Bien entendu, Iry ne risquait rien. Quoiqu'il semblât quelque peu suspicieux, par certains égards, il lui apparaissait en même temps comme quelqu'un de passablement moins agressif et emporté que le restant de sa race. Était-ce parce qu'il était un Crache-cendres ? Non, cela n'avait aucun sens. Les Eradrins avaient le sang chaud, c'était un fait. Des millénaires d'une éducation dans ce sens devait bien déteindre sur même le plus incompétent des Crache-cendre. Peut-être cet homme avait-il voyagé, se mêlant aux autres races, empruntant à leur mentalité pour se forger une personnalité plus mesurée que ne le suggérait son ascendance. Lui-même comprenait qu'on puisse étouffer dans le carcan des archétypes. Il avait connu parmi les siens des furieux dont la fougue égalait celle des Eradrins, de fins esprits et de maudits conspirateurs qu'on eut crû élevés par les Ondaliens, et des rêveurs patentés qui auraient connu leur bonheur en Altheria. Pour ceux-là, la vie était souvent bien dure, et la division de la société en caste n'arrangeait rien. Sa famille en était le parfait exemple. Quant au fait qu'Iry se montre différent, et bien... c'était préférable, en un sens. Son aventure avec Jathel Linandëis lui avait montré que le peuple du feu faisait parfois preuve de plus de courage et d'honneur que de bon sens. Et il sentait qu'il n'aurait pas à s'inquiéter de pareils excès aux côtés d'Iry. Cela, peut-être plus que tout le reste, expliquait la confiance qu'il lui accordait. Et en même temps les réserves qu'il conservait à son égard.

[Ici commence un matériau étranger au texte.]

EMBL GEMs Erythrobacter litoralis DSM 8509: Alanine and Aspartate Metabolism
Organism: Erythrobacter litoralis DSM 8509
7 reactions and 8 genes.
The model file names no subsystems; reactions are grouped by the subsystem or pathway that their identifiers have in BiGG, VMH, KEGG or MetaCyc.

- L-Alanine ⇌ D-Alanine in the cytosol. Alanine racemase (EC 5.1.1.1), encoded by WP_034901494.1.
- 2-Oxoglutarate + L-Alanine ⇌ L-Glutamate + Pyruvate in the cytosol. L-alanine transaminase (EC 2.6.1.2), encoded by WP_034905511.1.
- 2-Oxoglutarate + L-Aspartate ⇌ L-Glutamate + Oxaloacetate in the cytosol. Aspartate transaminase (EC 2.6.1.1), encoded by WP_034903046.1.
- L-Asparagine + H2O → L-Aspartate + Ammonium in the periplasm. L-asparaginase (EC 3.5.1.38), encoded by WP_034906948.1.
- L-Asparagine + H2O → L-Aspartate + Ammonium in the cytosol. L-asparaginase (EC 3.5.1.38), encoded by WP_034906948.1 or WP_081845722.1.
- L-Aspartate + ATP + L-Glutamine + H2O → AMP + L-Asparagine + L-Glutamate + H+ + Diphosphate in the cytosol. Asparagine synthase (glutamine-hydrolysing) (EC 6.3.5.4), encoded by WP_034904716.1.
- L-Aspartate + H2O + O2 → Hydrogen peroxide + Ammonium + Oxaloacetate in the cytosol. L-aspartate oxidase (EC 1.4.3.2), encoded by WP_034900745.1 or WP_051697753.1.

Genes: WP_034901494.1, WP_034905511.1, WP_034906948.1, WP_081845722.1, WP_034904716.1, WP_034900745.1, WP_051697753.1, WP_034903046.1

Et bien, dit-il, je n'y vois aucun inconvénient. Si peu de temps après le lever, il n'est pas sage d'ingurgiter des boissons alcoolisés. Un thé sera très bien, oui. Et puis nous pourrons parler sans être couverts par le bruit. Même si les salles communes des tavernes sont sans nul doute plus occupées en ce moment par des soulards assommés au cours de quelque bagarre et d'ivrognes assoupis que de joyeux, mais beuglants, fêtards. Vous pourrez m'entretenir de ce que je pourrais ignorer. Et je vous assure que bien des choses ne sont pas venues à ma connaissance. En retour, et si je juge que cela ne menace pas les intérêts de mon peuple ou la Paix des Quatre, je répondrai à vos questions. Cela dit, à moins que je ne me trompe, vous n'avez pas une tête à comploter, que ce soit contre moi ou qui que ce soit. Enfin bref, prenez les devants et guidez-moi jusqu'à votre salon de thé. Si je ne m'abuse, nous devrions y trouver votre ami. Si ce dernier est en prime Ondalien, nous formerons là une bien étrange compagnie pour les gens du coin.

Il fit un geste, signifiant à Iry de passer devant. Les choses suivaient leur cours. Il avait eu dans l'idée de faire une rencontre amicale, et il avait toujours cet espoir. Mais il se rendait compte en même temps qu'il était curieux de voir ce que pourrait lui demander l'Eradrin. Et, du fait de son patronyme, il commençait à entrapercevoir sur quoi se porterait ses interrogations... ou plutôt sur qui.